I’d have to go without.
I served that shit up, cilantroless and nude. It still tasted fucking divine.
Even with the slightly burnt rice and spices halfway through the cooking process, it was mouth-wateringly good.
I only had time for a tiny portion because I had to leg it to circuit training. I’ve heard it’s SUPER healthy to eat 10 minutes before you do loads of exercise. It’s not unwise WHATSOEVER to shove a heavy hot meal into your body just before you overexert yourself and do tonnes of stomach crunches. Just remember cramps are your friend. Pain reminds you that you’re alive.
This biryani is also great for snacking on post-work out. And late at night. And the next day. And when you’re bored. And when you have the munchies at around 4.20 in the afternoon.
I have to say though, I’m one of those worrywarts when it comes to germs, like a total scaredy-cat-germaphobe that thinks we’re all gonna die of salmonella poisoning even if there are no chickens in sight. I’ve heard some horror stories about rice that hasn’t been reheated correctly or has been left out overnight for bacteria to not just grow in, but fucking flourish all over. Those little fuckers don’t just move in, they set up high rises and build a bustling metropolis. Their busy megalopolis has got so much urban complexity that there’s even ghettos and squalor and crime. So that’s why I don’t eat rice cold the next day. I’m chicken shit (sort of ironic if we are talking salmonella), so I always make sure if I have rice the next day that it’s been stored in some sort of sauce in the fridge and heated all the way through. So when I had it the next day it was coated in a mild curry sauce (think Korma) and that was also delicious. The sauce brought out the already delicious flavours, complemented the spices the Thugs had used, and highlighted the sweet scrumminess of the raisins and the crunchy nuts.
But this dish was best served warm when it was first made fresh.
That was my favourite way to have it.
Just how the Thugs intended it.
*raises hands to the heavens in a ‘praise be’ type gesture, and bows down before the cookbook whilst chanting and making eccentric biblical hand gestures.*
I looked at the clock, and though I was nearly late for circuit training I had only shot past the estimated finish time by about 7 minutes. That was good enough for me; the person who gets easily distracted in the kitchen.
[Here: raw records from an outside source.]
H2O + UTP => Phosphate + UDP + H+ (rxn00120; conditional)
H2O + CMP <=> ribose-5-phosphate + Cytosine (rxn00362; conditional)
H2O + H+ + Cytosine => NH3 + Uracil (rxn00717; conditional)
  requires: Cytosine deaminase (EC 3.5.4.1)
Uracil + ribose-5-phosphate => H2O + Pseudouridine 5'-phosphate (rxn00776; conditional)
  requires: (tRNA pseudouridine synthase B (EC 4.2.1.70) AND tRNA pseudouridine synthase A (EC 4.2.1.70)) OR (Ribosomal large subunit pseudouridine synthase D (EC 4.2.1.70) AND Ribosomal large subunit pseudouridine synthase C (EC 4.2.1.70) AND Ribosomal large subunit pseudouridine synthase E (EC 5.4.99.-) AND Ribosomal large subunit pseudouridine synthase B (EC 4.2.1.70) AND Ribosomal large subunit pseudouridine synthase A (EC 4.2.1.70) AND Ribosomal small subunit pseudouridine synthase A (EC 4.2.1.70))
ATP + Pseudouridine <=> ADP + H+ + Pseudouridine 5'-phosphate (rxn02375; conditional)
Uracil + alpha-D-Ribose 5-phosphate <=> H2O + Pseudouridine 5'-phosphate (rxn15113; gapfilling)
H2O + CMP => Phosphate + Cytidine (rxn00363; conditional)
  requires: 5'-nucleotidase (EC 3.1.3.5)
ATP + Cytidine <=> ADP + CMP + H+ (rxn00365; conditional)
  requires: Uridine kinase (EC 2.7.1.48) [C1] OR Uridine kinase (EC 2.7.1.48)
ATP + CMP <=> ADP + CDP (rxn00364; conditional)
  requires: Cytidylate kinase (EC 2.7.4.14)
H2O + CDP => Phosphate + CMP + H+ (rxn00366; conditional)
H2O + 2 ATP + L-Glutamine + H2CO3 => 2 ADP + Phosphate + L-Glutamate + 2 H+ + Carbamoylphosphate (rxn00414; conditional)
  requires: Carbamoyl-phosphate synthase large chain (EC 6.3.5.5) AND Carbamoyl-phosphate synthase small chain (EC 6.3.5.5)
L-Aspartate + Carbamoylphosphate => Phosphate + H+ + N-Carbamoyl-L-aspartate (rxn01018; conditional)
  requires: Aspartate carbamoyltransferase (EC 2.1.3.2) OR Aspartate carbamoyltransferase regulatory chain (PyrI)
H2O + S-Dihydroorotate <=> H+ + N-Carbamoyl-L-aspartate (rxn01465; conditional)
  requires: Dihydroorotase (EC 3.5.2.3)
H+ + Orotidylic acid => CO2 + UMP (rxn00710; conditional)
  requires: Orotidine 5'-phosphate decarboxylase (EC 4.1.1.23) OR orotidine-5'-phosphate decarboxylase (EC 4.1.1.23)
H2O + UMP => Phosphate + Uridine (rxn00708; conditional)
  requires: 5'-nucleotidase (EC 3.1.3.5)
ATP + Uridine <=> ADP + H+ + UMP (rxn00709; conditional)
  requires: Uridine kinase (EC 2.7.1.48) [C1] OR Uridine kinase (EC 2.7.1.48)
Uracil + PRPP => PPi + UMP (rxn00711; conditional)
  requires: Pyrimidine operon regulatory protein PyrR AND Uracil phosphoribosyltransferase (EC 2.4.2.9)
O2 + Uracil + FMNH2 => FMN + (Z)-3-Ureidoacrylate peracid (rxn16776; gapfilling)
H2O + (Z)-3-Ureidoacrylate peracid <=> H+ + Carbamate + (Z)-3-Peroxyaminoacrylate (rxn16794; gapfilling)
Aminoacrylate => (Z)-3-Peroxyaminoacrylate (rxn16828; gapfilling)
H2O + UppppU => UTP + 2 H+ + UMP (rxn00714; conditional)
  requires: Bis(5'-nucleosyl)-tetraphosphatase (asymmetrical) (EC 3.6.1.17)
UTP + Cytidine <=> UDP + CMP + H+ (rxn00368; conditional)
  requires: Uridine kinase (EC 2.7.1.48) [C1] OR Uridine kinase (EC 2.7.1.48)
NAD + Hydrouracil <=> NADH + H+ + Uracil (rxn00719; conditional)
NADP + Hydrouracil <=> NADPH + H+ + Uracil (rxn00720; conditional)
  requires: Dihydropyrimidine dehydrogenase [NADP+] (EC 1.3.1.2)
Phosphate + Uridine <=> Uracil + Ribose 1-phosphate (rxn01366; conditional)
  requires: Pyrimidine-nucleoside phosphorylase (EC 2.4.2.2) OR Uridine phosphorylase (EC 2.4.2.3)
Phosphate + Cytidine <=> Cytosine + Ribose 1-phosphate (rxn01648; conditional)
  requires: Pyrimidine-nucleoside phosphorylase (EC 2.4.2.2)
H2O + CMP <=> Cytosine + alpha-D-Ribose 5-phosphate (rxn15049; gapfilling)
H2O + Cytidine <=> D-Ribose + Cytosine (rxn01541; conditional)
H2O + Cytidine <=> Cytosine + beta-D-Ribofuranose (rxn15306; gapfilling)
H2O + H+ + 5-Methylcytosine => NH3 + Thymine (rxn01025; conditional)
  requires: Cytosine deaminase (EC 3.5.4.1)
NAD + Dihydrothymine <=> NADH + H+ + Thymine (rxn01027; conditional)
NADP + Dihydrothymine <=> NADPH + H+ + Thymine (rxn01028; conditional)
  requires: Dihydropyrimidine dehydrogenase [NADP+] (EC 1.3.1.2)
Phosphate + Thymidine <=> Thymine + deoxyribose-1-phosphate (rxn01146; conditional)
  requires: Thymidine phosphorylase (EC 2.4.2.4)
Phosphate + Deoxyuridine <=> Uracil + deoxyribose-1-phosphate (rxn01799; conditional)
# Influenza A virus A/Singapore/INFIMH-16-0019/2016 IVR-186 (H3N2) antigen (formaldehyde inactivated) Drug Metabolism (SMP0129503)

Organism: Homo sapiens
Category: Metabolite Pathway / Metabolic

## Compounds and other labels in the diagram
Amino acids; Antigen; Protein
Proposed mechanism
Photoredox-catalyzed branch-selective pyridylation of alkenes for the expedient synthesis of Triprolidine. Shengqing Zhu, et al. Nat Commun. 2019;10:749. PMC6375965, F2

Proposed mechanism. Possible reaction pathway utilizing sulfinate as a promoter
A KEGG ortholog group

Pathways
- Malaria (map05144)

The ortholog described above: sporozoite microneme protein
KEGG ortholog K13833
Symbol: SPECT

References
- Ishino T et al. Cell-passage activity is required for the malarial parasite to cross the liver sinusoidal cell layer. PLoS Biol 2:E4 (2004) PMID:14737184
# Ceramide glucosyltransferase
Class: enzyme

Members:
UDP-glucose ceramide glucosyltransferase: UGCG (UDP-glucose ceramide glucosyltransferase)
Organism: Pseudomonas aeruginosa PAO1
Location: Unknown
General function: transposition, DNA-mediated
Specific function: transposase activity, DNA binding

Protein: conserved hypothetical protein (PA0983)
264. S-Adenosyl-L-methionine + 3-Hydroxy-5-iodo-2-methoxyorsellinate-[acp] <=> S-Adenosyl-L-homocysteine + 5-Iodo-2,3-dimethoxyorsellinate-[acp]
   enzyme:  (EC 2.1.1)
   note: natural substrates
   ids: 
265. NDP-2-amino-2,6-dideoxy-D-galactose <=> NDP-2-methylamino-2,6-dideoxy-D-galactose
   enzyme:  (EC 2.1.1)
   note: natural substrates
   ids: 
266. dTDP-4-amino-4,6-dideoxy-5-C-methyl-D-allose <=> dTDP-4-dimethylamino-4,6-dideoxy-5-C-methyl-D-allose
   enzyme:  (EC 2.1.1)
   note: natural substrates
   ids: 
267. dTDP-4-oxo-alpha-D-xylose <=> dTDP-3-methyl-4-oxo-alpha-D-ribopyranose
   enzyme:  (EC 2.1.1)
   note: natural substrates
   ids: 
268. S-Adenosyl-L-methionine + dTDP-L-rhamnose <=> S-Adenosyl-L-homocysteine + dTDP-3-O-methyl-beta-L-rhamnose
   enzyme:  (EC 2.1.1)
   note: natural substrates
   ids: 
269. S-Adenosyl-L-methionine + dTDP-4-amino-2,4-dideoxy-beta-L-xylose <=> S-Adenosyl-L-homocysteine + dTDP-4-methylamino-2,4-dideoxy-beta-L-xylose
   enzyme:  (EC 2.1.1)
   note: natural substrates
   ids: 
270. Narcotoline + S-Adenosyl-L-methionine <=> alpha-Narcotine + S-Adenosyl-L-homocysteine
   enzyme: 3-O-acetyl-4'-O-demethylpapaveroxine 4'-O-methyltransferase (EC 2.1.1.352)
   note: natural substrates
   ids: 
271. Cyclo(L-Trp-L-Phe) + S-Adenosyl-L-methionine <=> N-Methyl-cyclo(L-Trp-L-Phe) + S-Adenosyl-L-homocysteine
   enzyme:  (EC 2.1.1)
   note: natural substrates
   ids: 
272. S-Adenosyl-L-methionine + 2-Heptyl-4-hydroxyquinoline-N-oxide <=> S-Adenosyl-L-homocysteine + 2-Heptyl-1-methoxyquinolin-4(1H)-one
   enzyme: 2-heptyl-1-hydroxyquinolin-4(1H)-one methyltransferase (EC 2.1.1.374)
   note: natural substrates
   ids: 
273. Betaine + Co(I) corrinoid protein <=> N,N-Dimethylglycine + Methyl-Co(III) corrinoid protein
   enzyme: glycine betaine-corrinoid protein Co-methyltransferase (EC 2.1.1.376)
   note: natural substrates, protein
   ids: 
274. 2 S-Adenosyl-L-methionine + Protein-L-arginine + Reduced acceptor <=> S-Adenosyl-L-homocysteine + L-Methionine + 5'-Deoxyadenosine + Protein-(5S)-C-methyl-L-arginine + Acceptor
   enzyme: [methyl coenzyme M reductase]-L-arginine C-5-methyltransferase (EC 2.1.1.379)
   note: natural substrates, generic
   ids: 
275. L-Carnitine + Co(I) corrinoid protein <=> Methyl-Co(III) corrinoid protein + L-Norcarnitine
   enzyme: L-carnitine—corrinoid protein Co-methyltransferase (EC 2.1.1.383)
   note: natural substrates, protein
   ids: 
276. Methyl-Co(III) corrinoid protein + 5,6,7,8-Tetrahydromethanopterin <=> 5-Methyl-5,6,7,8-tetrahydromethanopterin + Co(I) corrinoid protein
   enzyme: [methyl-Co(III) methoxylated-aromatic-compound-specific corrinoid protein]—tetrahydromethanopterin methyltransferase (EC 2.1.1.384)
   note: natural substrates, protein
   ids: 
277. S-adenosyl-L-methionine + [protein] C-terminal S-farnesyl-L-cysteine = [protein] C-terminal S-farnesyl-L-cysteine methyl ester + S-adenosyl-L-homocysteine
   enzyme: protein-S-isoprenylcysteine O-methyltransferase (EC 2.1.1.100)
   note: natural substrates, protein
   ids: MetaCyc 2.1.1.100-RXN
278. S-adenosyl-L-methionine + [cytochrome c]-L-arginine = [cytochrome c]-Nomega-methyl-arginine + S-adenosyl-L-homocysteine + H+
   enzyme: type III protein arginine methyltransferase (EC 2.1.1.321)
   note: natural substrates, protein
   ids: MetaCyc 2.1.1.124-RXN
279. S-adenosyl-L-methionine + [histone]-L-arginine = S-adenosyl-L-homocysteine + [histone]-Nomega-methyl-arginine + H+
   enzyme: type III protein arginine methyltransferase (EC 2.1.1.321)
   note: natural substrates, protein
   ids: MetaCyc 2.1.1.125-RXN
280. S-adenosyl-L-methionine + [myelin basic protein]-L-arginine = S-adenosyl-L-homocysteine + [myelin basic protein]-Nomega-methyl-arginine + H+
   enzyme: type III protein arginine methyltransferase (EC 2.1.1.321)
   note: natural substrates, protein
   ids: MetaCyc 2.1.1.126-RXN
281. S-adenosyl-L-methionine + [phospholipid] olefinic fatty acid = [phospholipid] methylene fatty acid + S-adenosyl-L-homocysteine + H+
   enzyme: methylene-fatty-acyl-phospholipid synthase (EC 2.1.1.16)
   note: natural substrates
   ids: MetaCyc 2.1.1.16-RXN
282. S-adenosyl-L-methionine + [calmodulin] L-lysine = [calmodulin] N6-methyl-L-lysine + S-adenosyl-L-homocysteine + H+
# mitochondrion outer membrane
Organism: Homo sapiens
Source: Ramilowski location, location

Members (86):
ABCB6, ACSL1, ACSL3, ACSL4, ACSL5, ACSL6, AIFM2, BAD, BCL2, BNIP3, BNIP3L, BRI3BP, CISD1, CISD2, CPT1A, CPT1B, CPT1C, CYB5R3, DDX3X, DMPK, DNM1L, FIS1, FUNDC1, GDAP1, GIMAP5, GK, GK2, GPAM, GPAT2, HADHB, HK1, KMO, LETMD1, MAOA, MAOB, MARCHF5, MAVS, MFF, MFN1, MFN2, MGARP, MGST1, MIEF1, MIEF2, MLXIP, MSTO1, MTARC1, MTARC2, MTOR, MTX2
MUL1, MYO19, NLRX1, PGAM5, PGR, PI4KB, PINK1, PLD6, RHOT1, RHOT2, RMDN3, RNF185, RPS6KB1, RSAD2, SAMM50, SH3GLB1, SLC44A1, SNN, SPATA18, STING1, TOMM20, TOMM20L, TOMM22, TOMM34, TOMM40, TOMM40L, TOMM5, TOMM6, TOMM7, TOMM70, USP30, VAMP1, VAT1, VDAC1, VDAC2, VDAC3
Organism: Homo sapiens

Regulation collected from pathway and interaction resources:
[this gene product] ([this gene product]) activates [this gene product] [HPRD, HPRD-phos, Kinexus, PhosphoSite, SIGNOR, iPTMnet; PMID 11875070, 16336213, 16484222, 28467781]
CSK (Tyrosine-protein kinase CSK) acts on [this gene product] [HPRD, HPRD-phos, PhosphoSite, iPTMnet; PMID 11875070]
PPP2CA (Serine/threonine-protein phosphatase 2A catalytic subunit alpha isoform) inhibits [this gene product] [SIGNOR; PMID 16336213]
PTPN1 (Tyrosine-protein phosphatase non-receptor type 1) inhibits [this gene product] [SIGNOR; PMID 16336213]
Signalling regulators without a cited paper, each activates [this gene product]: RET [Wang]
Dephosphorylation at Thr175 by PPP2CA [SIGNOR; PMID 16336213]
Phosphorylation at Thr175 by [this gene product] [HPRD, KEA, PhosphoSite, SIGNOR; PMID 11875070, 16484222, 16336213]; PPP2CA [SIGNOR; PMID 16336213]; CSK [HPRD, KEA, PhosphoSite; PMID 11875070]
Dephosphorylation at Tyr177 by PTPN1 [SIGNOR; PMID 16336213]
Phosphorylation at Tyr177 by [this gene product] [HPRD, KEA, PhosphoSite, SIGNOR; PMID 11875070, 16484222, 16336213]; PTPN1 [SIGNOR; PMID 16336213]; CSK [HPRD, KEA, PhosphoSite; PMID 11875070]
Phosphorylation at Ser192 by [this gene product] [KEA, PhosphoSite; PMID 16336213]
Phosphorylation at Thr192 by [this gene product] [KEA; PMID 11875070]
Phosphorylation at Tyr194 by [this gene product] [KEA; PMID 11875070]
Phosphorylation at Ser331 by [this gene product] [KEA, PhosphoSite; PMID 16336213]
Phosphorylation at Thr352 by [this gene product] [KEA, PhosphoSite; PMID 16336213]
Phosphorylation at Ser362 by [this gene product] [KEA, PhosphoSite; PMID 16336213]
Phosphorylation at Ser379 by [this gene product] [KEA, PhosphoSite; PMID 16336213]
Phosphorylation at Thr381 by [this gene product] [KEA, PhosphoSite; PMID 16336213]
Binding partners, no direction known: CDK2 [HINT, IntAct; PMID 25852190, 33961781]

Intercellular roles and location: ecm, intracellular, receptor, tight junction

Target: MAPK15
Identifier: Q8TD08
Protein name: Mitogen-activated protein kinase 15
Organism: Homo sapiens

Regulation collected from pathway and interaction resources:
- HIF1A (Hypoxia-inducible factor 1-alpha) activates [this gene product] [ACSN, HPRD, Wang; PMID 16585195, 8089148, 8702901]
- [this gene product] ([this gene product]) activates [this gene product] [HINT, PhosphoSite, SIGNOR; PMID 18463139, 21549713, 31492635]
- ARNT+HIF1A complex activates [this gene product] [SPIKE; PMID 14517667, 8955077]
- PDPK1 (3-phosphoinositide-dependent protein kinase 1) activates [this gene product] [PhosphoSite, REACH, SIGNOR, Sparser; PMID 30029001, 33144083]
- MAPK1 (Mitogen-activated protein kinase 1) acts on [this gene product] [PhosphoSite, REACH; PMID 26942675]
- Signalling regulators without a cited paper, each activates [this gene product]: ARNT, EPAS1 [Wang]
- Signalling regulators without a cited paper, each acts on [this gene product]: CSNK2A1 [PhosphoSite]
- HIF1A (Hypoxia-inducible factor 1-alpha) induces transcription of [this gene product] [ARACNe-GTEx, DoRothEA-A, ExTRI, HTRIdb, KEGG, PAZAR, RegNetwork, SIGNOR, TFactS, TFe, TRED, TRRUST, DoRothEA confidence A; PMID 15794924, 18024476, 19828020, 8089148]
- ARNT (Aryl hydrocarbon receptor nuclear translocator) regulates transcription of [this gene product] [PAZAR; PMID 8089148, 8955077]
- PPARG (Peroxisome proliferator-activated receptor gamma) represses transcription of [this gene product] [ExTRI, NTNU.Curated; PMID 21780947, 23130662]
- AR (Androgen receptor) regulates transcription of [this gene product] [HTRIdb; PMID 20610535]
- CEBPA (CCAAT/enhancer-binding protein alpha) represses transcription of [this gene product] [ExTRI, NTNU.Curated, PAZAR, DoRothEA confidence D; PMID 18024476]
- EPAS1 (Endothelial PAS domain-containing protein 1) regulates transcription of [this gene product] [PAZAR; PMID 20061373]
- MYC (Myc proto-oncogene protein) induces transcription of [this gene product] [ENCODE-distal, TRRUST, DoRothEA confidence D; PMID 18809243]
- hsa-miR-346 targets the mRNA of [this gene product] [miRTarBase; PMID 38091240]
- hsa-miR-6869-5p targets the mRNA of [this gene product] [miRTarBase; PMID 32565733]
- Phosphorylation at Ser203 by MAPK1 [PhosphoSite, REACH; PMID 26942675]
- Phosphorylation at Thr243 by PDPK1 [PhosphoSite, REACH, SIGNOR, Sparser; PMID 30029001, 33144083]
- Phosphorylation at Ser256 by CSNK2A1 [PhosphoSite]
- Phosphorylation at Tyr324 by [this gene product] [PhosphoSite, REACH, SIGNOR; PMID 34337858, 31492635]
- Binding partners, no direction known: GAPDH [BioGRID, HPRD, Lit-BM-17, SPIKE; PMID 9308888, 8075252, 20392205, 16713569]; PCNA [HINT, Lit-BM-17; PMID 20849852]; PGK2 [HINT, IntAct; PMID 33961781, 35271311, 28514442]; SH3GLB2 [SPIKE; PMID 20562859]

Intercellular roles and location: ecm, extracellular, intracellular

Target: PGK1
Identifier: P00558
Protein name: Phosphoglycerate kinase 1
Ciprofloxacin
organism not stated, Comparative Toxicogenomics Database, MeSH D002939

Ciprofloxacin results in decreased activity of protein:
- CYP1A2 (PMID 16556082)
- CYP3A4 (PMID 15869686)
- DNASE1 (PMID 1384518)

Interactions in context:
- [Ciprofloxacin results in decreased activity of CYP1A2 protein] which results in decreased metabolism of Theophylline (PMID 16556082)
- Ciprofloxacin inhibits the reaction [CYP3A4 protein results in increased metabolism of Quinidine] (PMID 15869686)

Effects on cell and tissue processes:
- Ciprofloxacin results in increased apoptotic process, in Urinary Bladder (PMID 12632069)
- Ciprofloxacin results in decreased cell cycle, in Urinary Bladder (PMID 12632069)
- Ciprofloxacin results in decreased cell population proliferation, in Urinary Bladder (PMID 12632069)
Organism: Drosophila melanogaster

Steps (the source gives no order):

Reaction 1: FLW:MBS complex dephosphorylates SQH
Flap wing (FLW) complexed with Myosin binding subunit (MBS) dephosphorylates Spaghetti Squash (SQH).
Equation: Phospho SQH => SQH + 2 Pi
Location: cytosol
Catalysed by: FLW:MBS, protein serine/threonine phosphatase activity (active unit: FLW) (EC 3.1.3.16)
Where:
  Phospho SQH: with O-phospho-L-threonine at 20, O-phospho-L-serine at 21
  FLW:MBS = complex of MBS, FLW
Evidence (PubMed): 15269282
Follows, from another pathway: ROK phosphorylates SQH
Leads on, in another pathway, to: ROK phosphorylates MBS; ROK phosphorylates SQH

Reaction 2: FLW:MYPT-75D complex dephosphorylates SQH
Flap wing (FLW) complexed with MYPT-75D dephosphorylates Spaghetti Squash (SQH).
Equation: Phospho SQH => SQH + 2 Pi
Location: cytosol
Catalysed by: FLW:MYPT-75D, protein serine/threonine phosphatase activity (active unit: FLW) (EC 3.1.3.16)
Where:
  FLW:MYPT-75D = complex of MYPT-75D, FLW
Evidence (PubMed): 15269282
Follows, from another pathway: ROK phosphorylates SQH
Leads on, in another pathway, to: ROK phosphorylates SQH

Reaction 3: PP1-87B:MBS complex dephosphorylates SQH
PP1-87B complexed with Myosin binding subunit (MBS) dephosphorylates Spaghetti Squash (SQH).
Equation: Phospho SQH => SQH + 2 Pi
Location: cytosol
Catalysed by: PP1-87B:MBS, protein serine/threonine phosphatase activity (active unit: PP1-87B) (EC 3.1.3.16)
Where:
  PP1-87B:MBS = complex of MBS, PP1-87B
Evidence (PubMed): 15269282
Follows, from another pathway: ROK phosphorylates SQH
Leads on, in another pathway, to: ROK phosphorylates MBS; ROK phosphorylates SQH

Participating genes (5): MYPT-75D, Mbs, Pp1-87B, flw, sqh

Pathway: Regulation of non-muscle Myosin II
Reactome R-DME-350416

Part of: RHO1 signalling

Spatzle (SPZ) dimer binding leads to Toll (TL) receptor homodimerisation and activation.
Evidence (PubMed): 17563758, 17574020
MYB: pathway-derived functional interactions
Reactome functional interaction network. Organism: Homo sapiens.

MYB acts on [activation, inhibition, same complex, same reaction, shared input] GATA1.
MYB acts on [activation, same complex, shared input] MAF, NCOR1, SIN3A, SKI, TRIM28.
MYB acts on [expression control] ANPEP, CD4, CDK1, CLN5, DHRS2, MAT2A, MYC, NOL3, NRAS, RAG2, SIM2, TRHR, TSC22D3.
MYB acts on and is inhibited (-) by [activation, inhibition] ZFPM1.
MYB inhibits (-) [inhibition, same reaction] CEBPD, SMARCA2.
MYB inhibits (-) and is acted on by [activation, expression control, inhibition, same complex, shared input] EP300.
MYB inhibits (-) and is acted on by [activation, inhibition, same complex, same reaction, shared input] SPI1.
MYB inhibits (-) and is acted on by [activation, inhibition, same complex, shared input] CREBBP.
MYB inhibits (-) and is acted on by [activation, inhibition, same reaction] CEBPB, ETS2.
MYB inhibits (-) and is acted on by [activation, inhibition] ETS1, STAT6.
MYB is acted on by [activation, same complex, shared input] MYOD1.
MYB is acted on by [activation] NLK, PIAS3, UBE2I.
MYB is acted on by [expression control] FOSL2, FOXA1, FOXA2, HNF4A, HNF4G, JUND, MAFK.
MYB is functionally linked, without direction, to [expression control, inhibition, same reaction] CEBPA.
MYB is functionally linked, without direction, to [same complex, same reaction, shared input] LEF1.
MYB is functionally linked, without direction, to [same complex, shared input] CCND1, CDK6, FLI1, GATA2, HES1, PAX5, PIM1, POU5F1, PPID, RUNX1, SND1, SOX2, TAL1, TFAP2A, TFAP2C, TP53.
MYB is functionally linked, without direction, to [same complex] CBFB, GATA3, LDB1, LMO1, LMO2, TCF12, TCF3.
MYB is functionally linked, without direction, to [same reaction] BMP4, CTNNB1, FGF4, SP1, WNT3A, ZFHX3.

So basically to summarise, I recommend the shit outta this recipe. What the Spaghetti Pie has in seductive traits and wow factor, this dish has in full bodied flavour and temptation. The Thug Kitchen Spaghetti Pie might be the glamorous and popular, sparkly guest of honour at a party that everyone thinks is sexy, and wants to get with – but the chickpea biryani is the curvaceous, sultry beauty who stands quietly off to the side with a cocktail, needing no one but giving you come-hither eyes. Her natural beauty is irresistible, and spellbinding.
No need to resist, you might as well give in – chickpea biryani is your destiny.